Upper-Division Seminar:
Epistolary Literature
- Course Number: ENGL 197
- Prerequisites:
Check on GOLD.
- Advisory Enrollment Information:
This course cannot be repeated and is limited to upper-division English majors only.
- Catalog Course Entry: ENGL 197
- Quarter: Winter 2015
‘A letter is a joy of Earth,’ wrote Emily Dickinson in 1862. In the age of email and Facebook, letters are both ubiquitous and rare: we spend all day sending each other written communication, but we rarely do so in a way earlier writers would recognize. In the seventeenth and eighteenth centuries, when postal systems first became accessible to everyday letter writers’ letters were everywhere in popular culture. Almost as soon as there were newspapers, people began writing letter to their editors, and the first novels also structured themselves as series of letters between characters.
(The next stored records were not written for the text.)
Kim, J.; Kim, S.; Yoon, S.; Hong, E.; Ryu, Y. Improved enantioselectivity of thermostable esterase from Archaeoglobus fulgidus toward (S)-ketoprofen ethyl ester by directed evolution and characterization of mutant esterases (2015), Appl. Microbiol. Biotechnol., 99, 6293-301.
Organisms: Archaeoglobus fulgidus
Substrates and products: (R)-ketoprofen ethyl ester + H2O -> (R)-ketoprofen + ethanol ((R)-ketoprofen or (S)-ketoprofen is produced by esterase hydrolysis of the ester bond of (R,S)-ketoprofen ethyl ester); (S)-ketoprofen ethyl ester + H2O -> (S)-ketoprofen + ethanol (the wild-type enzyme shows low enantioselectivity toward (S)-ketoprofen ethyl ester. Mutant enzymes V138G and V138G/L200R shows improved enantioselectivity toward (S)-ketoprofen ethyl ester. The enantioselectivity of V138G and V138G/L200R is greatly improved in Tween 80)
Activators (+): DMSO (10% (v/v), activity and enantioselectivity of mutant enzyme V138G toward (S)-ketoprofen ethyl ester is greatly increased. 10% and 20% (v/v) decreases activity of wild-type and mutant enzyme V138G/L200R); n-hexane (20% (v/v), activity and enantioselectivity of mutant enzyme V138G toward (S)-ketoprofen ethyl ester is greatly increased. 10% (v/v), activity of wild-type enzyme and mutant enzyme V138G/L200R is increased)
Inhibitors (-): 1-butanol (10% (v/v), complete loss of activity, wild-type enzyme and mutant enzymes V138G and V138G/L200R); 1-propanol (10% (v/v), complete loss of activity, wild-type enzyme and mutant enzymes V138G and V138G/L200R); acetone (20% (v/v), complete loss of activity, wild-type enzyme and mutant enzymes V138G and V138G/L200R); acetonitrile (20% (v/v), complete loss of activity, wild-type enzyme and mutant enzymes V138G and V138G/L200R); DMF (10% (v/v) and 20% (v/v), strong decrease in activity of wild-type enzyme and mutant enzymes V138G and V138G/L200R); DMSO (10% (v/v), activity and enantioselectivity of mutant enzyme V138G toward (S)-ketoprofen ethyl ester is greatly increased. 10% (v/v) and 20% (v/v) decreases activity of wild-type and mutant enzyme V138G/L200R); ethanol (20% (v/v), complete loss of activity, wild-type enzyme and mutant enzymes V138G and V138G/L200R); Isopropanol (20% (v/v), complete loss of activity, wild-type enzyme and mutant enzymes V138G and V138G/L200R); methanol (10% (v/v) and 20% (v/v), strong decrease in activity of wild-type enzyme and mutant enzymes V138G and V138G/L200R); n-hexane (20% (v/v), activity and enantioselectivity of mutant enzyme V138G toward (S)-ketoprofen ethyl ester is greatly increased. 10% (v/v), activity of wild-type enzyme and mutant enzyme V138G/L200R is increased)
KM: 3.1 mM for (S)-ketoprofen ethyl ester (pH 8.0, 80°C, wild-type enzyme); 3.9 mM for (S)-ketoprofen ethyl ester (pH 6.0, 80°C, mutant enzyme V138G/L200R); 20.9 mM for (S)-ketoprofen ethyl ester (pH 8.0, 80°C, mutant enzyme V138G)
kcat: 65.4 s-1 for (S)-ketoprofen ethyl ester (pH 8.0, 80°C, wild-type enzyme); 83.9 s-1 for (S)-ketoprofen ethyl ester (pH 6.0, 80°C, mutant enzyme V138G/L200R); 385.5 s-1 for (S)-ketoprofen ethyl ester (pH 8.0, 80°C, mutant enzyme V138G)
kcat/KM: 18.5 mM-1 s-1 for (S)-ketoprofen ethyl ester (pH 8.0, 80°C, mutant enzyme V138G); 21 mM-1 s-1 for (S)-ketoprofen ethyl ester (pH 8.0, 80°C, wild-type enzyme); 21.3 mM-1 s-1 for (S)-ketoprofen ethyl ester (pH 6.0, 80°C, mutant enzyme V138G/L200R)
Variants: V138G (mutant enzyme shows improved enantioselectivity. The mutant enzyme shows higher Vmax and kcat values than the wild-type enzyme, but the kcat/Km value of V138G decreases relative to Est-AF, due to an increase in its Km value); V138G/L200R (mutant enzyme shows improved enantioselectivity. Thermostability and resistance to additives or organic solvents is similar to wild-type enzyme)
pH optimum: 6 (mutant enzyme V138G/L200R shows the highest enzyme activity at pH 6.0); 8 (wild-type enzyme and mutant enzyme V138G show the highest enzyme activity at pH 8.0)
pH range: 4.8-9 (pH 4.8: about 85% of maximal activity, pH 9.0: about 40% of maximal activity, mutant enzyme V138G/L200R); 4.8-10 (pH 4.8: about 55% of maximal activity, pH 10.0: about 75% of maximal activity, wild-type enzyme); 4.8-11 (pH 4.8: about 75% of maximal activity, pH 11.0: about 75% of maximal activity, mutant enzyme V138G)
Temperature optimum: 70 °C (assay at); 80 °C
Temperature range: 50-95 °C (50°C: about 65% of maximal activity, 95°C: about 70% of maximal acttivity, wild-type enzyme)
Thermal stability: 80 °C (the enzyme activity of V138G/L200R is rapidly decreased above 80°C); 95 °C (the enzyme activity of wild-type enzyme and mutant enzyme V138G remains greater than 70% at 95°C after 30 min)
Cloning: expression in Escherichia coli
Names used: Est-AF

Dou, S.; Kong, X.D.; Ma, B.D.; Chen, Q.; Zhang, J.; Zhou, J.; Xu, J.H. Crystal structures of Pseudomonas putida esterase reveal the functional role of residues 187 and 287 in substrate binding and chiral recognition (2014), Biochem. Biophys. Res. Commun., 446, 1145-1150.
Organisms: Pseudomonas putida, Pseudomonas putida ECU1011
Substrates and products: rac-2-acetoxy-2-(2'-chlorophenyl) acetate + H2O -> ? [Pseudomonas putida, Pseudomonas putida ECU1011]
Variants: D287A (the mutant shows about 81fold increase in activity and significant decrease in enantioselectivity towards rac-2-acetoxy-2-(2'-chlorophenyl) acetate compared to the wild type) [Pseudomonas putida]; W187H (the mutant shows about 100fold increase in activity towards rac-2-acetoxy-2-(2'-chlorophenyl) acetate compared to the wild type) [Pseudomonas putida]
Crystal structure: sitting drop vapor diffusion method, using 0.1 M HEPES/MOPS-Na, pH 7.5, 12.5% (w/v) PEG1000, 12.5% (w/v) PEG3350, 12.5% (v/v) 2-methyl-2,4-pentanediol, 0.03 M MgCl2, and 0.03 M CaCl2 [Pseudomonas putida]
Cloning: expressed in Escherichia coli BL21(DE3) cells [Pseudomonas putida]
Purification: Ni-NTA column chromatography and Superdex 75 gel filtration [Pseudomonas putida]
Names used: esterase [Pseudomonas putida]; PPE [Pseudomonas putida]
A biochemical reaction

[Equation]
Gibberellin A8 <=> Gibberellin A8-catabolite

[Compounds]
* Gibberellin A8 (C03579, C19H24O7)
* Gibberellin A8-catabolite (C11870, C19H22O7)

[Substrate-product pairs]
* Gibberellin A8 / Gibberellin A8-catabolite (RC01604)

[Pathways]
* Diterpenoid biosynthesis (map00904)

The reaction described above: (gibberellin-1),2-oxoglutarate:oxygen oxidoreductase (2beta-hydroxylating)
KEGG reaction R06345

[Enzymes]
* gibberellin 2beta-dioxygenase (EC 1.14.11.13)

[Orthologs]
* gibberellin 2beta-dioxygenase (GA2ox, K04125): Arabidopsis GA2OX6, GA2OX2, GA2OX4, GA2OX7, ATGA2OX1, ATGA2OX3, AT3G47190, GA2OX8, AT5G58660

[Comment]
* ATGA2OX3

This course focuses on the theme of correspondence, examining both fictional and authentic letters, and its role in works of philosophy, history, journalism, fiction, and personal letters. While commentators have often seen the letter as a particularly feminine, introspective genre, we will see it showing up across literary realms from the late 1600s to today. Along the way, we will explore a number of questions: is the letter public or private? Is it a democratic or exclusive genre? And why do letters seem to pop up at moments of intellectual, political, and technological change? By reading a variety of epistolary genres in addition to adopting the epistolary form for some of our critical responses, we will investigate the letter’s impact on concepts of literature, originality, and the self.